Tuesday, February 16, 2010

Expect a visit, with a locksmith, if you're hiding something from the Tax Office

The Tax Office has been given a "tick of approval" for continuing to break into homes, cars and workplaces where it believes documents are at risk of being destroyed.

The visits, which involve locksmiths and do not need court-issued warrants have received the all-clear from the Ombudsman after an investigation which his staff accompanied 100 tax officers on a coordinated raid on homes, cars and workplaces in four states.

Ombudsman John McMillan said at each site the officers flashed "wallet authorities" and provided provided the people they met with signed approvals and a brochure about tax law.

The officers were armed with lists of names, phone numbers and phrases to help identify documents and electronic records on computers and mobile phones...

"The ATO officers advised the building occupiers that they were under no obligation to answer any questions other than those regarding the location of the documents. The building occupiers elected to answer all questions freely," the report says.

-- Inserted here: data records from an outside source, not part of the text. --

Organism: Colletotrichum incanum. Proteins placed by automatic annotation (unreviewed entries).

Sub-pathway: 3,4-dihydroxybenzoate from 3-dehydroquinate
Step 1 of 2: 3-dehydroquinate dehydratase (EC 4.2.1.10). Genes: qutE (CI238_01901, A0A167B2M9), qutE (CI238_12448, A0A167DLR0)
  3-dehydroquinate = 3-dehydroshikimate + H2O [RHEA:21096]

Pathway: 3,4-dihydroxybenzoate biosynthesis (aromatic compound metabolism) in Colletotrichum incanum.
3,4-dihydroxybenzoate biosynthesis in Penicillium expansum

Class: Aromatic compound metabolism. Proteins placed by automatic annotation (unreviewed entries).

Sub-pathway: 3,4-dihydroxybenzoate from 3-dehydroquinate
Step 1 of 2: 3-dehydroquinate dehydratase (EC 4.2.1.10). Genes: qutE (PEX2_101360, A0A0A2I2Y4)
  3-dehydroquinate = 3-dehydroshikimate + H2O [RHEA:21096]
Alanine, aspartate and glutamate metabolism - Rhizobium croatiense
KEGG pathway rct00250
Organism: Rhizobium croatiense (Prokaryotes > Bacteria > Alphaproteobacteria > Rhizobium)
Class: Metabolism > Amino acid metabolism

[GABA (gamma-Aminobutyrate) shunt (module M00027, partly present)]
Step 1: L-Glutamate => 4-Aminobutanoate. Reaction R00261. No gene of this genome is placed on this step.
Step 2: 4-Aminobutanoate <=> Succinate semialdehyde. 4-Aminobutanoate + 2-Oxoglutarate <=> Succinate semialdehyde + L-Glutamate (R01648, EC 2.6.1.19). Catalysed by 4-aminobutyrate aminotransferase: PYR68_20205.
Step 3: Succinate semialdehyde => Succinate. Succinate semialdehyde + NAD+ + H2O <=> Succinate + NADH + H+ (R00713, EC 1.2.1.16). Catalysed by succinate-semialdehyde dehydrogenase / glutarate-semialdehyde dehydrogenase: PYR68_20200. Alternatively: Succinate semialdehyde + NADP+ + H2O <=> Succinate + NADPH + H+ (R00714, EC 1.2.1.16, 1.2.1.79). Catalysed by succinate-semialdehyde dehydrogenase / glutarate-semialdehyde dehydrogenase: PYR68_20200.

[Further reactions]
  L-Glutamate <=> Ammonia + 2-Oxoglutarate. L-Glutamate + NAD+ + H2O <=> 2-Oxoglutarate + Ammonia + NADH + H+ (R00243, EC 1.4.1.2). Catalysed by glutamate dehydrogenase: PYR68_19565.
  L-Glutamate <=> Ammonia + 2-Oxoglutarate. L-Glutamate + NADP+ + H2O <=> 2-Oxoglutarate + Ammonia + NADPH + H+ (R00248, EC 1.4.1.13). Catalysed by glutamate synthase (NADPH) large chain: gltB (PYR68_16325); glutamate synthase (NADPH) small chain: PYR68_16320.
  L-Glutamine + 2-Oxoglutarate => L-Glutamate. 2 L-Glutamate + NADP+ <=> L-Glutamine + 2-Oxoglutarate + NADPH + H+ (R00114, EC 1.4.1.13). Catalysed by glutamate synthase (NADPH) large chain: gltB; glutamate synthase (NADPH) small chain: PYR68_16320.
  L-Glutamate => L-Glutamine. ATP + L-Glutamate + Ammonia <=> ADP + Orthophosphate + L-Glutamine (R00253, EC 6.3.1.2). Catalysed by glutamine synthetase: PYR68_01850, PYR68_05010, glnA (PYR68_08915), PYR68_12880, PYR68_13915.
  L-Glutamine => Ammonia + L-Glutamate. L-Glutamine + H2O <=> L-Glutamate + Ammonia (R00256, EC 3.5.1.2, 6.3.5.5). Catalysed by glutaminase: PYR68_09875; carbamoyl-phosphate synthase large subunit: carB (PYR68_13260); carbamoyl-phosphate synthase small subunit: carA (PYR68_13200); phosphoribosylformylglycinamidine synthase subunit PurQ / glutaminase: purQ (PYR68_09795).
  L-Glutamine => Carbamoyl phosphate. 2 ATP + L-Glutamine + HCO3- + H2O <=> 2 ADP + Orthophosphate + L-Glutamate + Carbamoyl phosphate (R00575, EC 6.3.5.5). Catalysed by carbamoyl-phosphate synthase large subunit: carB; carbamoyl-phosphate synthase small subunit: carA.
  L-Glutamine => D-Glucosamine 6-phosphate. L-Glutamine + D-Fructose 6-phosphate <=> L-Glutamate + D-Glucosamine 6-phosphate (R00768, EC 2.6.1.16). Catalysed by glutamine---fructose-6-phosphate transaminase (isomerizing): glmS (PYR68_08865), PYR68_19190.
  L-Glutamine => 5-Phosphoribosylamine. 5-Phosphoribosylamine + Diphosphate + L-Glutamate <=> L-Glutamine + 5-Phospho-alpha-D-ribose 1-diphosphate + H2O (R01072, EC 2.4.2.14). Catalysed by amidophosphoribosyltransferase: purF (PYR68_05445).
  Pyruvate => L-Alanine. L-Alanine + NAD+ + H2O <=> Pyruvate + Ammonia + NADH + H+ (R00396, EC 1.4.1.1). Catalysed by alanine dehydrogenase: ald (PYR68_07220).
  L-Aspartate <=> Oxaloacetate. L-Aspartate + 2-Oxoglutarate <=> Oxaloacetate + L-Glutamate (R00355, EC 2.6.1.1). Catalysed by aspartate aminotransferase: PYR68_13375.
  L-Aspartate <=> D-Aspartate (R00491, EC 5.1.1.13). Catalysed by aspartate racemase: PYR68_12230.
  L-Aspartate => N6-(1,2-Dicarboxyethyl)-AMP. GTP + IMP + L-Aspartate <=> GDP + Orthophosphate + N6-(1,2-Dicarboxyethyl)-AMP (R01135, EC 6.3.4.4). Catalysed by adenylosuccinate synthase: PYR68_15105, PYR68_18600.
  N6-(1,2-Dicarboxyethyl)-AMP => Fumarate. N6-(1,2-Dicarboxyethyl)-AMP <=> Fumarate + AMP (R01083, EC 4.3.2.2). Catalysed by adenylosuccinate lyase: purB (PYR68_09755).
  L-Aspartate => N-Carbamoyl-L-aspartate. Carbamoyl phosphate + L-Aspartate <=> Orthophosphate + N-Carbamoyl-L-aspartate (R01397, EC 2.1.3.2). Catalysed by aspartate carbamoyltransferase catalytic subunit: PYR68_06515.
  L-Aspartate => N-(L-Arginino)succinate. ATP + L-Citrulline + L-Aspartate <=> AMP + Diphosphate + N-(L-Arginino)succinate (R01954, EC 6.3.4.5). Catalysed by argininosuccinate synthase: PYR68_18620.
  N-(L-Arginino)succinate => Fumarate. N-(L-Arginino)succinate <=> Fumarate + L-Arginine (R01086, EC 4.3.2.1). Catalysed by argininosuccinate lyase: argH (PYR68_17860).
Organism: Chenopodium quinoa
Source: MapMan bin assignment (MapMan store resource 546)

Ribosome recycling factor (5):
aur62004172-ra, aur62004173-ra, aur62010433-ra, aur62013671-ra, aur62016789-ra

MapMan bin: Protein biosynthesis > translation termination
Identifier: 17.5
Parent terms: is a Protein biosynthesis
Child terms with annotated genes: Protein biosynthesis > translation termination > ribosome recycling factor (RLI/ABCE) (5)
Pathway: Degradation of flavonoids - Pediococcus acidilactici
KEGG pathway paci00946
Organism: Pediococcus acidilactici (Prokaryotes > Bacteria > Bacilli > Pediococcus)
Class: Metabolism > Biosynthesis of other secondary metabolites

Flavonoids are polyphenolic compounds with the C6-C3-C6 skeleton structure. Natural flavonoids, including their O-glycoside and C-glycoside forms, are synthesized as plant secondary metabolites and thus ubiquitously found in foods of plant origin. Because of the potential health benefits of dietary flavonoids, there has been much interest in characterizing the involvement of gut microbiome and identifying key metabolites and their interactions. For example, equol metabolized from soy products is known to have estrogenic activity.

Reactions
- Daidzin => Daidzein. Daidzin + H2O <=> Daidzein + beta-D-Glucose (R13051, EC 3.2.1.21). Catalysed by beta-glucosidase: A4V11_00070.
- Genistin => Genistein. Genistin + H2O <=> Genistein + beta-D-Glucose (R13052, EC 3.2.1.21). Catalysed by beta-glucosidase: A4V11_00070.
- Rutin => Isoquercitrin. Rutin + H2O <=> Isoquercitrin + beta-L-Rhamnose (R13063, EC 3.2.1.40). Catalysed by alpha-L-rhamnosidase: A4V11_00830.
- Isoquercitrin => Quercetin. Isoquercitrin + H2O <=> Quercetin + beta-D-Glucose (R13065, EC 3.2.1.21). Catalysed by beta-glucosidase: A4V11_00070.
- Naringin => Naringenin 7-O-beta-D-glucoside. Naringin + H2O <=> Naringenin 7-O-beta-D-glucoside + beta-L-Rhamnose (R13064, EC 3.2.1.40). Catalysed by alpha-L-rhamnosidase: A4V11_00830.
- Naringenin 7-O-beta-D-glucoside => Naringenin. Naringenin 7-O-beta-D-glucoside + H2O <=> Naringenin + beta-D-Glucose (R13081, EC 3.2.1.21). Catalysed by beta-glucosidase: A4V11_00070.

Professor McMillan said the Tax Office took the use of its powers seriously and had established sound guidelines and manuals to assist its staff to apply the powers.

"This is the second Ombudsman investigation into the ATO’s access without notice powers in the past 10 years and it confirms that taxpayers can feel confident that the ATO is exercising these powers in the manner in which it should."

The Tax Office was unable to tell Professor McMillan how many raids it conducted each year saying it had kept "no central register of records in relation to the use of access powers".

It has undertaken to start collecting the information and publish it in its annual report.

An earlier Senate report found the ATO conducted as many as 280,000 raids without warrants yearly.

"This volume of monitoring activity could not be conducted under a warrant based system without a very large increase in resources or a substantial reduction in monitoring," it said. "This in turn would lead to losses in revenue."

Published in today's SMH and Age

UPDATE: 280,000 sounds far too high, but that's what the reports say.